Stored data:
=======

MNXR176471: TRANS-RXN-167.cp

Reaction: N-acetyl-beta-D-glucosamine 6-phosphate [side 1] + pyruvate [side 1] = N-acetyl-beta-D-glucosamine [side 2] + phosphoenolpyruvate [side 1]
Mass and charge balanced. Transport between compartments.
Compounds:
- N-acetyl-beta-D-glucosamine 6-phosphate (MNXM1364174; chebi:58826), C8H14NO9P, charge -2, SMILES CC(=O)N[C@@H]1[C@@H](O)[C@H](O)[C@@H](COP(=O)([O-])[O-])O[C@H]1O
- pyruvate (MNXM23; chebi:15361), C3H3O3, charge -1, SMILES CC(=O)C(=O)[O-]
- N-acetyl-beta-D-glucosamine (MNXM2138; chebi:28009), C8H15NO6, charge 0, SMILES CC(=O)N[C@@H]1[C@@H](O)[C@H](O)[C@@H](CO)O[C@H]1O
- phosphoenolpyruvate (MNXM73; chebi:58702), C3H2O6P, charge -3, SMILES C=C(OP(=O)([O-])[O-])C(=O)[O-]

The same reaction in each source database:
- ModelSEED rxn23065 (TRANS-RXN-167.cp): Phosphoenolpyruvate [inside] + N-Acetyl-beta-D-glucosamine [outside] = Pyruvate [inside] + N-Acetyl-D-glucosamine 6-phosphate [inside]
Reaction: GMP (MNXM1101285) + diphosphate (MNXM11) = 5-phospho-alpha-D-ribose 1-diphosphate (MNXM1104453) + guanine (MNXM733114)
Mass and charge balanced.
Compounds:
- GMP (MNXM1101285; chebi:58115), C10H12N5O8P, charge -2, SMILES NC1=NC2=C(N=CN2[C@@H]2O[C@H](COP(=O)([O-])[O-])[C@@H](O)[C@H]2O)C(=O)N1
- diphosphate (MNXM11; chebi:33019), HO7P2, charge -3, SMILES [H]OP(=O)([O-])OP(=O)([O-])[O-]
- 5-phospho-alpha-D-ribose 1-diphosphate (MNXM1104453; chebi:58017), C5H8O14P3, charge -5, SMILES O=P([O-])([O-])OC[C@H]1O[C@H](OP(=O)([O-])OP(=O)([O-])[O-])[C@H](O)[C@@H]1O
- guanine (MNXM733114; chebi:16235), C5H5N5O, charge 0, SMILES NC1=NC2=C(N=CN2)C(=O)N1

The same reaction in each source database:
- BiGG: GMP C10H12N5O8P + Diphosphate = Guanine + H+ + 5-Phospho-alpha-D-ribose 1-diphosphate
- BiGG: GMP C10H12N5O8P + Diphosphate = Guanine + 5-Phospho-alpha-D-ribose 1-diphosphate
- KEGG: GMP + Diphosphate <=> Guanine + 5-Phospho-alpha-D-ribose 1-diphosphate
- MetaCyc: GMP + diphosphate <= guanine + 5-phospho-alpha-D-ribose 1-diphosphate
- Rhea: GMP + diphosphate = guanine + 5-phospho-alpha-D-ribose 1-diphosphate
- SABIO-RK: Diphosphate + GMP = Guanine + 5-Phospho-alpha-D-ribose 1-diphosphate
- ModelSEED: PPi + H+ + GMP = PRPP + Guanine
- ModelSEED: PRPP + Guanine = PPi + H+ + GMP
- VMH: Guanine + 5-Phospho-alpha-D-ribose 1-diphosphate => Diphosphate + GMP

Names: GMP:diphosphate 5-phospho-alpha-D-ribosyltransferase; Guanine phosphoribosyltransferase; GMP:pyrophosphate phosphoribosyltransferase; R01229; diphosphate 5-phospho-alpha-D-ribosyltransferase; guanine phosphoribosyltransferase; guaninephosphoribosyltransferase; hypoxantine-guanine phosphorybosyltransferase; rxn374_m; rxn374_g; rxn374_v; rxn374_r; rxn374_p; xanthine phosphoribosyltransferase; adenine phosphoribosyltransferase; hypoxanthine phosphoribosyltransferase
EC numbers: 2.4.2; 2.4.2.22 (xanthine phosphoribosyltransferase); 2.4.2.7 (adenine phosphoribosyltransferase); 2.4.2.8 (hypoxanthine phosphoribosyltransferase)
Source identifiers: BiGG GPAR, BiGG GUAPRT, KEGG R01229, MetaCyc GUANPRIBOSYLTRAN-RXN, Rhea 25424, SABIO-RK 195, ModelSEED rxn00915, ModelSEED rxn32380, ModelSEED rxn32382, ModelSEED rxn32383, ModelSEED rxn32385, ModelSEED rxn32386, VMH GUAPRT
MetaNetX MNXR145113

=======

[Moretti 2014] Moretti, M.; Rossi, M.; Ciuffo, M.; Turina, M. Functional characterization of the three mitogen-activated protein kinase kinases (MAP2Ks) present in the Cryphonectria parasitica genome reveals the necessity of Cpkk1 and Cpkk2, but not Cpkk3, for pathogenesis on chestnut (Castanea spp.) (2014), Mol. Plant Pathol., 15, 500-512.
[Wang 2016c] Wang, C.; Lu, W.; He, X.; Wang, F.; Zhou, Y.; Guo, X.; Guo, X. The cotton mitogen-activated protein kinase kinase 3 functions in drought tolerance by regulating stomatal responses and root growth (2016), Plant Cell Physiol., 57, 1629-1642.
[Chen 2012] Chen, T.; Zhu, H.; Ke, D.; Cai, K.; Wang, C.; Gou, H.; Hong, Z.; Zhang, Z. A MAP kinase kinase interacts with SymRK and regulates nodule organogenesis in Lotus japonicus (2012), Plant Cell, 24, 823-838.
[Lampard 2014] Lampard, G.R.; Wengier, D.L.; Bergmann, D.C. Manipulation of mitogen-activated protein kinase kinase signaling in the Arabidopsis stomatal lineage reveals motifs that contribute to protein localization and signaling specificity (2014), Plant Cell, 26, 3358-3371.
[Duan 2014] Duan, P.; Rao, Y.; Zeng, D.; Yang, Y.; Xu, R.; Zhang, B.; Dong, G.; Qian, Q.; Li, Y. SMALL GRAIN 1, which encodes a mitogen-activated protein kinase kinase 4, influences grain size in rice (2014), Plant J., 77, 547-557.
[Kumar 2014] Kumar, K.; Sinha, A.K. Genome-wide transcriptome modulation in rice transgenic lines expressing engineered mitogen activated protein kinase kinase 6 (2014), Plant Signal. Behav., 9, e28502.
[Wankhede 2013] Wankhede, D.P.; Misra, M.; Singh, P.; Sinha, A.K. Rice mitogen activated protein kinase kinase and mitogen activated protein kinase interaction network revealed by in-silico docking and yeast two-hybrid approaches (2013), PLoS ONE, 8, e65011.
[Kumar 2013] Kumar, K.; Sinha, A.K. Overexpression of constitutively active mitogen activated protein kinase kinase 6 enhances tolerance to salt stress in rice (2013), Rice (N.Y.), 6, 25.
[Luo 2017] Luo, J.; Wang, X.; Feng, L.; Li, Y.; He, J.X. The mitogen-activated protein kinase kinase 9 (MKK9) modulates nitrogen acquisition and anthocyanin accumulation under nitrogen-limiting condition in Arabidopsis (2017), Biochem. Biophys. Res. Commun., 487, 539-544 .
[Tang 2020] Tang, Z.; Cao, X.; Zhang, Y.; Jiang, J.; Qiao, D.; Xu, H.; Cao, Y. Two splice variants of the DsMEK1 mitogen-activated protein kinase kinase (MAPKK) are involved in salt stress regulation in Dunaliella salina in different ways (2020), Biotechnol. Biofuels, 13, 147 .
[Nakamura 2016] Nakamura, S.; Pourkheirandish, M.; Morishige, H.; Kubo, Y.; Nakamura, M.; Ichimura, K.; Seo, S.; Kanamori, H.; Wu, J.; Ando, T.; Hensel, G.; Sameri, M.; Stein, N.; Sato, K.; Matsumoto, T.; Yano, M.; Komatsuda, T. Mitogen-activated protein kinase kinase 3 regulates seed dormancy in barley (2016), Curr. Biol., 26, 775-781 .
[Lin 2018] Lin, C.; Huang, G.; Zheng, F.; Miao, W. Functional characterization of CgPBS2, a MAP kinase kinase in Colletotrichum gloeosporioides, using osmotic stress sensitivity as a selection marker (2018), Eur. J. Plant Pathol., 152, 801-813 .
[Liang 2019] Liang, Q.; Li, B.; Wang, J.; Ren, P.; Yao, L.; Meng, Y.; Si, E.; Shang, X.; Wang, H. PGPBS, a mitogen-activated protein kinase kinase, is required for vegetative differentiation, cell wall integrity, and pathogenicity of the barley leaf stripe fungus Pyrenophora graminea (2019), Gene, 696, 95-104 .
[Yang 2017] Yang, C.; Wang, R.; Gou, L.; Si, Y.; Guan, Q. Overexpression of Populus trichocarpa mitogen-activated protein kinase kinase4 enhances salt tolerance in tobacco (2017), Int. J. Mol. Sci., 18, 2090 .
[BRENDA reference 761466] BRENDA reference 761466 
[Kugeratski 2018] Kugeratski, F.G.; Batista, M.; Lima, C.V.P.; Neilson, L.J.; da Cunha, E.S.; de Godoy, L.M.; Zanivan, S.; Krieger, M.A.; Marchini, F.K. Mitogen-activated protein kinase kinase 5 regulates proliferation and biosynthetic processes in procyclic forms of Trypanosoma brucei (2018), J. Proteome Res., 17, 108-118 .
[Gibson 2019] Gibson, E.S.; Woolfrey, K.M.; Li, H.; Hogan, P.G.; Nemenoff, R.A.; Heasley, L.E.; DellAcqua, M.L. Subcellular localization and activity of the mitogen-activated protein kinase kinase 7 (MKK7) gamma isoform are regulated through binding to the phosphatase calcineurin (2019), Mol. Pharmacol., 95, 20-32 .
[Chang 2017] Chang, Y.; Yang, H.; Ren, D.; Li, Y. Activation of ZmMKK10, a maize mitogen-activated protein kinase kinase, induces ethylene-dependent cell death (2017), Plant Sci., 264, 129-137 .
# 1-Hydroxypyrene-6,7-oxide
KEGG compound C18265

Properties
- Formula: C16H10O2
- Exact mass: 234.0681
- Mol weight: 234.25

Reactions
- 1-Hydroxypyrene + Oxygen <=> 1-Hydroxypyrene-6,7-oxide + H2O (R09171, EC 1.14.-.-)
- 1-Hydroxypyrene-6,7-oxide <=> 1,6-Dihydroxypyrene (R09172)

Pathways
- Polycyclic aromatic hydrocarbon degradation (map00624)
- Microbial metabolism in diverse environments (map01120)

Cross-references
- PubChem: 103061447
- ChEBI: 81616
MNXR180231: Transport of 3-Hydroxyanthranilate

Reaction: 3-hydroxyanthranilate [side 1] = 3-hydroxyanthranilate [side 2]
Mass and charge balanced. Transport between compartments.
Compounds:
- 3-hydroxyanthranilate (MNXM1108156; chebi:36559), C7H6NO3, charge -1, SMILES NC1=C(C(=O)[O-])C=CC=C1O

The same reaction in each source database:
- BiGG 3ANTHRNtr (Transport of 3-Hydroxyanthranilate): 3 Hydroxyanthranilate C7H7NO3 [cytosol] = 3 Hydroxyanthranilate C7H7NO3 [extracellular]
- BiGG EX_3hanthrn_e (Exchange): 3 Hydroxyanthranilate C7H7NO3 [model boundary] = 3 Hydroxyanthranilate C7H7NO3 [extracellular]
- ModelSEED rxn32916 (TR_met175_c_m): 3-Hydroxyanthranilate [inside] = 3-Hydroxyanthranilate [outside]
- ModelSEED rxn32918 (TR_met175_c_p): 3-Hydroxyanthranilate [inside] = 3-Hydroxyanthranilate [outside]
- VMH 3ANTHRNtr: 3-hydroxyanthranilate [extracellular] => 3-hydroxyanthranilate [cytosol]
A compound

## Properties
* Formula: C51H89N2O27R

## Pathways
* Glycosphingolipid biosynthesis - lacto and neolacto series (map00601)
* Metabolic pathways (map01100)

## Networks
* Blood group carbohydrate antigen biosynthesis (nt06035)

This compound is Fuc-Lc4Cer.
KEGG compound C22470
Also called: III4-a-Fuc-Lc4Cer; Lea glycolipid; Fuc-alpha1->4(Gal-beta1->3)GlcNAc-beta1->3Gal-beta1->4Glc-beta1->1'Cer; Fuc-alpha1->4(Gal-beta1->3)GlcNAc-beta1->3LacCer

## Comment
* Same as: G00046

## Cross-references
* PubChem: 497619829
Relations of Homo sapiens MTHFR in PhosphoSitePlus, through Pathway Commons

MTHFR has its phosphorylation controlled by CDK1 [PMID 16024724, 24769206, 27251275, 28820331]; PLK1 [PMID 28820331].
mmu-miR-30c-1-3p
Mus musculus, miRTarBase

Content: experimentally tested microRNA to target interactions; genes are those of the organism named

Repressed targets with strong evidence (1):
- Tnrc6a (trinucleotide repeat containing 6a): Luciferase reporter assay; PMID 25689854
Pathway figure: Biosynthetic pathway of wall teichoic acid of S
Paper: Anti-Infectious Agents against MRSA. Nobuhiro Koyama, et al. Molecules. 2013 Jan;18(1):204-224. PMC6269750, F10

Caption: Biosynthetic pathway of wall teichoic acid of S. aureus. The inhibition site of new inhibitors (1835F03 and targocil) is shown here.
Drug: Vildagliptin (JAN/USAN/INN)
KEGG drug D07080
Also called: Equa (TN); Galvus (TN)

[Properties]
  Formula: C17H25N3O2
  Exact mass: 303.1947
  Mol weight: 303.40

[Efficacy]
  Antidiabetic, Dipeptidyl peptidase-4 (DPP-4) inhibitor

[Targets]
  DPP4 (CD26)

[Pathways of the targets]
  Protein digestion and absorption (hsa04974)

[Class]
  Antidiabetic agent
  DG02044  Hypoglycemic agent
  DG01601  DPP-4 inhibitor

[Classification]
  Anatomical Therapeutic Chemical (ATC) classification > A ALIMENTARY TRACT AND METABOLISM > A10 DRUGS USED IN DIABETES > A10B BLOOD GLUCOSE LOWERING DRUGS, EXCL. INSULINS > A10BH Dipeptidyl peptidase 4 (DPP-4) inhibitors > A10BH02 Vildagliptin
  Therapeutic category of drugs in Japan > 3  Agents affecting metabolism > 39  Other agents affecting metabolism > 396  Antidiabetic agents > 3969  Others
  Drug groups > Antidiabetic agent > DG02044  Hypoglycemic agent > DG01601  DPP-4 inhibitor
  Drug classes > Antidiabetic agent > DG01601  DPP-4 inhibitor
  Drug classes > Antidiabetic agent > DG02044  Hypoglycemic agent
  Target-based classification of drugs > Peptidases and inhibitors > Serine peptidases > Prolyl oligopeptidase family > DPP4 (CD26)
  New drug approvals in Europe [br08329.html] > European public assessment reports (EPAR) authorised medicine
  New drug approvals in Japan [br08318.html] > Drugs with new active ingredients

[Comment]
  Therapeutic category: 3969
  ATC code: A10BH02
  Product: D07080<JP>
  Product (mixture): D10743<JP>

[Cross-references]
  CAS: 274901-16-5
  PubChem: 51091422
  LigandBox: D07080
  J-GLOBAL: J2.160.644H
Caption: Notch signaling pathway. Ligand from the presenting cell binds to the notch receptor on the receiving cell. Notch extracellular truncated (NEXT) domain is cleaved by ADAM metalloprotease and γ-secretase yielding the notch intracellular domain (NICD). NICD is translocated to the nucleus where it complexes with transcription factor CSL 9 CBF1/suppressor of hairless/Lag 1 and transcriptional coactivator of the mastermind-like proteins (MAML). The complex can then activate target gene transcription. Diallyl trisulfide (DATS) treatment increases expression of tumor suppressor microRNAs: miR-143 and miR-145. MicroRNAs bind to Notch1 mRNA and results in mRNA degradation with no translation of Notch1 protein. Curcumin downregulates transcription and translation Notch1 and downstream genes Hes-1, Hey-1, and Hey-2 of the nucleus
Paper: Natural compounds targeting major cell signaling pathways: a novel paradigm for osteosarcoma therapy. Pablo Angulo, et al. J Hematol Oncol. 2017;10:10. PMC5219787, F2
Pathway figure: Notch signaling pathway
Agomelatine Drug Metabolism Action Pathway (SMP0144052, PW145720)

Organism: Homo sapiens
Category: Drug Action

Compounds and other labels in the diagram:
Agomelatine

=======

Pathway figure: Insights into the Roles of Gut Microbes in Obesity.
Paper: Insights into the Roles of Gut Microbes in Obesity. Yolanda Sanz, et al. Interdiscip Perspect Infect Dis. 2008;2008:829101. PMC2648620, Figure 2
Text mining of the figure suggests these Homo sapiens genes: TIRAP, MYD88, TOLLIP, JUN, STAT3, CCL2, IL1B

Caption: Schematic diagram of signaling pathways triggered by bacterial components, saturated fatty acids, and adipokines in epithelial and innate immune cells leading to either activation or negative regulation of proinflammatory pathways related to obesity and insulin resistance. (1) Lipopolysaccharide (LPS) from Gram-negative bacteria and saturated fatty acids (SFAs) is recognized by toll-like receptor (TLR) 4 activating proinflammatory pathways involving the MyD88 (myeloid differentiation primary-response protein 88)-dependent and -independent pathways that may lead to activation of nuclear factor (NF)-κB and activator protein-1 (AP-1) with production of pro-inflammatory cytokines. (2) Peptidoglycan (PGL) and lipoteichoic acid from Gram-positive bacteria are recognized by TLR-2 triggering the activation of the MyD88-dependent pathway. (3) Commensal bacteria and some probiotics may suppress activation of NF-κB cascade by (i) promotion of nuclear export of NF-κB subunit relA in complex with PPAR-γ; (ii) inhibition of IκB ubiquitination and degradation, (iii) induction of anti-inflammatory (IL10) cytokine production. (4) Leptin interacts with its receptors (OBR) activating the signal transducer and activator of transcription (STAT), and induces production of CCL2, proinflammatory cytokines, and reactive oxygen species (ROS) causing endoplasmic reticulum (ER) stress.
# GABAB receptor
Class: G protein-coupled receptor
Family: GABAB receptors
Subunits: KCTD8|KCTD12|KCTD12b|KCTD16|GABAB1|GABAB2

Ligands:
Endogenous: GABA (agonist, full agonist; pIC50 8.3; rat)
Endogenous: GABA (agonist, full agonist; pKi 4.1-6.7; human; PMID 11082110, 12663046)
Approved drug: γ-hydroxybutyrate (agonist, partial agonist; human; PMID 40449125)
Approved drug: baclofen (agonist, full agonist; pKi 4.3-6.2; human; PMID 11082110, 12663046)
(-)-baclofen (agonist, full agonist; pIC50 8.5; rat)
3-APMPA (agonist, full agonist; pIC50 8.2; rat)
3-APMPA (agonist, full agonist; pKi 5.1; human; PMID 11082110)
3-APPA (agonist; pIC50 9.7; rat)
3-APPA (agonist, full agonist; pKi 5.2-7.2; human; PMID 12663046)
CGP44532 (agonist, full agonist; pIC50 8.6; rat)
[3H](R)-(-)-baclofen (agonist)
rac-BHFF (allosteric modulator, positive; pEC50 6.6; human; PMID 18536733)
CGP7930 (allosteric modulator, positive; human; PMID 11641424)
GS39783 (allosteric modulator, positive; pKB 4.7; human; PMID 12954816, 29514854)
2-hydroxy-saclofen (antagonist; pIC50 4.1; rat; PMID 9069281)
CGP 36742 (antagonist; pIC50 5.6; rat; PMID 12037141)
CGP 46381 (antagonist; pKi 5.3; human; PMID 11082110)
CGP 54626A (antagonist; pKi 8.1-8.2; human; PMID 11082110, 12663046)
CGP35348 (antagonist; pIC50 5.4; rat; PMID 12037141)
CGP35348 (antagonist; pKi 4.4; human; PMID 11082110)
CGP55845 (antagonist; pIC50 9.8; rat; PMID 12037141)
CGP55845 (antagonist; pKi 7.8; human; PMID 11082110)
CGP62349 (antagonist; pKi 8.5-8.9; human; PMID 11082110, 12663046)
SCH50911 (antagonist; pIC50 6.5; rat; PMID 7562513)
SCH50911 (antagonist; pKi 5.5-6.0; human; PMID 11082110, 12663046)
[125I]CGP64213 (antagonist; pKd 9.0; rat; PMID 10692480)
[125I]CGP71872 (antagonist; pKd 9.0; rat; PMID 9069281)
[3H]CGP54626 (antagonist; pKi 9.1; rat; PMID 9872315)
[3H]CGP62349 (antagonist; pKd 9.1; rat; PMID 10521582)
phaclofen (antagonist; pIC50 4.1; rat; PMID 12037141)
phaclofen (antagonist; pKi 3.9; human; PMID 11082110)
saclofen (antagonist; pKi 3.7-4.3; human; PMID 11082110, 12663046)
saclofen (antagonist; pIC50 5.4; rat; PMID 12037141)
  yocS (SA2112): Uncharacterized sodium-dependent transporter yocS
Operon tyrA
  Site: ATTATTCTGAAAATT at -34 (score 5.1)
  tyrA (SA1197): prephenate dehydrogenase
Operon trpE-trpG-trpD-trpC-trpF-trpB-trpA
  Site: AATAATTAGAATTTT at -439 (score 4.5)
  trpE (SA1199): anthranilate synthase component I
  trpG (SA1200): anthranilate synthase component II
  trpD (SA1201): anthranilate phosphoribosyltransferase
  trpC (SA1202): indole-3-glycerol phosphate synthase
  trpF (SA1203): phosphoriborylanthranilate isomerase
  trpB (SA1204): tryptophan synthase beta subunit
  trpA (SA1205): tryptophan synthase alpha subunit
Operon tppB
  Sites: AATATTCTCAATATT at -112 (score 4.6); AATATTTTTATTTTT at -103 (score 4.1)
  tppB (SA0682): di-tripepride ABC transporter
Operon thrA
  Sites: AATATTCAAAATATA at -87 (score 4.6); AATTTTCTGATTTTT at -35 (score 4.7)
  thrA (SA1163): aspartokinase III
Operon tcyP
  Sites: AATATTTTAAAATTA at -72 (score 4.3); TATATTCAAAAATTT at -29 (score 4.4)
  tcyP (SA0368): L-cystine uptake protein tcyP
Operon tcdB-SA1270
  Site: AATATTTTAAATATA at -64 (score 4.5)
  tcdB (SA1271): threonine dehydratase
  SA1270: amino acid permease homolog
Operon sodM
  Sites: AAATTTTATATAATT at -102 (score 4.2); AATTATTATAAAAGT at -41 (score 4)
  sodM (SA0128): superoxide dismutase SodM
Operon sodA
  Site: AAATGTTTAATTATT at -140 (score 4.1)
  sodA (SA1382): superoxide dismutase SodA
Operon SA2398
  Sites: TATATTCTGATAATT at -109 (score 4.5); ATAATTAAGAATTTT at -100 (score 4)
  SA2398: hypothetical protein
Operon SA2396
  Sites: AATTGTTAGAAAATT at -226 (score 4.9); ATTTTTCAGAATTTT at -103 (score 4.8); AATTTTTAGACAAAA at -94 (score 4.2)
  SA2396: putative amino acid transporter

=======

Problem details
Copy each line above that contains the string "MTHFR".

Exercise response
Relations of Homo sapiens MTHFR in PhosphoSitePlus, through Pathway Commons
MTHFR has its phosphorylation controlled by CDK1 [PMID 16024724, 24769206, 27251275, 28820331]; PLK1 [PMID 28820331].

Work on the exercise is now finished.